> **TASK TO COMPLETE**
Each line from the beginning of the entries below through the line that includes "Pathway Commons computed" must be returned exactly as given.

----- RECORDS FOR THIS EXERCISE -----

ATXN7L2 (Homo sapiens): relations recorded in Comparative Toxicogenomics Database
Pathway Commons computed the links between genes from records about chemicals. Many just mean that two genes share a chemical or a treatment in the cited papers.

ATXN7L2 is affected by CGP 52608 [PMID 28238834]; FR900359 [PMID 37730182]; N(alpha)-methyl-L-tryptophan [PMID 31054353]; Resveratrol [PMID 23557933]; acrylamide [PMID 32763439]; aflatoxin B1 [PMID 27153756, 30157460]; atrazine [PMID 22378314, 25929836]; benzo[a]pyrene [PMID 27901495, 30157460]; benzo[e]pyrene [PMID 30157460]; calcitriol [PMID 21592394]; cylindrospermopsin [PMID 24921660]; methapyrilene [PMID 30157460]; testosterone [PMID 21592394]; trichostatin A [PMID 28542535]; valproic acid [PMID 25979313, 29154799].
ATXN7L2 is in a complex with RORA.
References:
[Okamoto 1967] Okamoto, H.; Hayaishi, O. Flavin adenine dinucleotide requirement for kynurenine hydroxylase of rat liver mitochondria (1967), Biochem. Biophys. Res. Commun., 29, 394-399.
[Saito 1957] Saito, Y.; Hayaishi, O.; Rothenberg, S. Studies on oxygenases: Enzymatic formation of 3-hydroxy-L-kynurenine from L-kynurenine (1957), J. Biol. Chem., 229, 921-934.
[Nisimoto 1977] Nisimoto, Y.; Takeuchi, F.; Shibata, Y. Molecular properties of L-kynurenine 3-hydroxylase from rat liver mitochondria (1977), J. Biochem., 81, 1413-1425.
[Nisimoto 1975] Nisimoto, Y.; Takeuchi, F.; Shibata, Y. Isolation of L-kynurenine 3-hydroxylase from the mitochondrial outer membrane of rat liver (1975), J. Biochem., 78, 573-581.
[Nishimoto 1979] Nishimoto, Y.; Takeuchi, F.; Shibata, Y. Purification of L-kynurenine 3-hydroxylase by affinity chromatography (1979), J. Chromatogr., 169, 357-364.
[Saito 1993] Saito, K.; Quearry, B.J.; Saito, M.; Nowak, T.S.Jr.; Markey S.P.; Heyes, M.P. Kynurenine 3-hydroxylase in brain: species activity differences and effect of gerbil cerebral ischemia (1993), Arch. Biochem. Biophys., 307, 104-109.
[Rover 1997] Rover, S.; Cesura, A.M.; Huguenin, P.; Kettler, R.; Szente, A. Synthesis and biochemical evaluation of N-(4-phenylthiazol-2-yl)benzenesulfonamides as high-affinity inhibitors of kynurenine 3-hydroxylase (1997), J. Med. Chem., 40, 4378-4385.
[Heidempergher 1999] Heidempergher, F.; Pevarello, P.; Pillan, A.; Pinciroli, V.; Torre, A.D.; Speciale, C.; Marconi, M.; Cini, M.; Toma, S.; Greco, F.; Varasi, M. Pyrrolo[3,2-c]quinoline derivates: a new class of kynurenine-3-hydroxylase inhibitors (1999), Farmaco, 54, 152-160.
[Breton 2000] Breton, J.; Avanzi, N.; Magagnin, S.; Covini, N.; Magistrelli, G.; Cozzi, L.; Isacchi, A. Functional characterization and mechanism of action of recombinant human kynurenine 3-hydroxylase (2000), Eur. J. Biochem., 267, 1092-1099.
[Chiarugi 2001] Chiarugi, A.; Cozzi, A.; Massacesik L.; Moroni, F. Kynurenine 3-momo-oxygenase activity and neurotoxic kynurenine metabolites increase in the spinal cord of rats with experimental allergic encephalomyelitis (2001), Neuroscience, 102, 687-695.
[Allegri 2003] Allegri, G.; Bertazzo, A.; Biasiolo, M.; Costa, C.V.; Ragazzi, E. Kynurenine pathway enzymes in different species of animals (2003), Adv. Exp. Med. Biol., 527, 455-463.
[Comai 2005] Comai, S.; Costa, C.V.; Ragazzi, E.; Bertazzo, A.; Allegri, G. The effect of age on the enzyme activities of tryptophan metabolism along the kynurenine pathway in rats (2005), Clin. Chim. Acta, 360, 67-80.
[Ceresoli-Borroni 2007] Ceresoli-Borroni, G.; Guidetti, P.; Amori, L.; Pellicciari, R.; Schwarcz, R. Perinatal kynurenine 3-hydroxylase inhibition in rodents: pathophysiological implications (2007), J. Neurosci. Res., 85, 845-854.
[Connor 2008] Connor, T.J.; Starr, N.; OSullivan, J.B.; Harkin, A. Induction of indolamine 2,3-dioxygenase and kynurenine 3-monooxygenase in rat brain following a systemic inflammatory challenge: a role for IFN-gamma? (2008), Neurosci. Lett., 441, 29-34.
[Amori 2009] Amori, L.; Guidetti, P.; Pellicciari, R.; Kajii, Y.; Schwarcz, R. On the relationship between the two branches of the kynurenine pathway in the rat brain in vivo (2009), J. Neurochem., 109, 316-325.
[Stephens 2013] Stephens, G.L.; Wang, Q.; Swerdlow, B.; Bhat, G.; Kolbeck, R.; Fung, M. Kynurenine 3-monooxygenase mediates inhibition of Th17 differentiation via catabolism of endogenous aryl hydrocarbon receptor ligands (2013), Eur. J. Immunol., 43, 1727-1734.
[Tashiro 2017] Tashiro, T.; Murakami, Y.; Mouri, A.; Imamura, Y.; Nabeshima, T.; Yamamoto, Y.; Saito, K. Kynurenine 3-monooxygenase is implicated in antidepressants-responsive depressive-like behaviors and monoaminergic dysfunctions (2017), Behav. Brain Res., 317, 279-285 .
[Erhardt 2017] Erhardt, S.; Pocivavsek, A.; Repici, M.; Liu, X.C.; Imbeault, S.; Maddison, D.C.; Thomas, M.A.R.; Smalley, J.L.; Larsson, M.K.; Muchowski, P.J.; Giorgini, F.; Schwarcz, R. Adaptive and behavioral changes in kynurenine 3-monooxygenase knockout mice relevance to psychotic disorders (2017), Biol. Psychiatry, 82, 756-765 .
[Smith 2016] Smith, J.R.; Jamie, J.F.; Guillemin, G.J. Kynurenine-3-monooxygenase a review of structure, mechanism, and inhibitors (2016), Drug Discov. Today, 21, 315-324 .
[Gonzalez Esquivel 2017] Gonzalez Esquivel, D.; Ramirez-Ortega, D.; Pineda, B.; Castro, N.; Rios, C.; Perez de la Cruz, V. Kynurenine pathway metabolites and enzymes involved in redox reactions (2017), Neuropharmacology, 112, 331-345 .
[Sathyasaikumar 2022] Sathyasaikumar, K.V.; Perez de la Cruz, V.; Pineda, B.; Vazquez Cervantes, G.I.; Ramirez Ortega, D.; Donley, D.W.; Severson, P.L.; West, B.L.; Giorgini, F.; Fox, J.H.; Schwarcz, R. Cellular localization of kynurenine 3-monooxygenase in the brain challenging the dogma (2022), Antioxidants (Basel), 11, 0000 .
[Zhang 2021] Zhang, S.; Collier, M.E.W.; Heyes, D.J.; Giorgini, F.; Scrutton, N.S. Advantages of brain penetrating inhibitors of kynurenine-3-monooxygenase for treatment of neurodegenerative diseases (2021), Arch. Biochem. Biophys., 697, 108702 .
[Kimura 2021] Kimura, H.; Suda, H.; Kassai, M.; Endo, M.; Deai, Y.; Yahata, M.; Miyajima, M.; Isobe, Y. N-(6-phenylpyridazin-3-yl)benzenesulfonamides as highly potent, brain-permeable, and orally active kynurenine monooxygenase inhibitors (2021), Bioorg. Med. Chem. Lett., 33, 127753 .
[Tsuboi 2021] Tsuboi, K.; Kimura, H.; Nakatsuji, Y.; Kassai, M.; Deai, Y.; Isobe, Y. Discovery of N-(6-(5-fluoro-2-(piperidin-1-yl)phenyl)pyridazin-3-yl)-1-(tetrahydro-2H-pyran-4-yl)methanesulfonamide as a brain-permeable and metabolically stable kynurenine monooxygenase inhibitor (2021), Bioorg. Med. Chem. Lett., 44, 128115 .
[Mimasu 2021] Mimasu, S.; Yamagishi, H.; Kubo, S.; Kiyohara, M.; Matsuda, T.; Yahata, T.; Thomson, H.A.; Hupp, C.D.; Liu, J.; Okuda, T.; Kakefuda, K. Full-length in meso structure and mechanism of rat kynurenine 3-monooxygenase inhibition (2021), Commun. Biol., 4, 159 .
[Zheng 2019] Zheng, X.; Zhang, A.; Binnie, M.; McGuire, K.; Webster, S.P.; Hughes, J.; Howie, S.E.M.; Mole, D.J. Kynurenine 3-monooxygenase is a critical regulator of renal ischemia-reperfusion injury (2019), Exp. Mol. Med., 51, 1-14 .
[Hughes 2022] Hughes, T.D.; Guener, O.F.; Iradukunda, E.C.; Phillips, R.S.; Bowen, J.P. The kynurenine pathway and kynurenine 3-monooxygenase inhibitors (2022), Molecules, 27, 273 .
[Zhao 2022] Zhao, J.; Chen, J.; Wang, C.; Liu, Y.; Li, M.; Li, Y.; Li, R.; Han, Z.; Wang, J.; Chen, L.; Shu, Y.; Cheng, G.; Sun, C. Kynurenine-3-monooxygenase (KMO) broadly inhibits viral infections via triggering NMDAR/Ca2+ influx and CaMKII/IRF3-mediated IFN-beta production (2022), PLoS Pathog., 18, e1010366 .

-----

> **EXERCISE SOLUTION**
ATXN7L2 (Homo sapiens): relations recorded in Comparative Toxicogenomics Database
Pathway Commons computed the links between genes from records about chemicals. Many just mean that two genes share a chemical or a treatment in the cited papers.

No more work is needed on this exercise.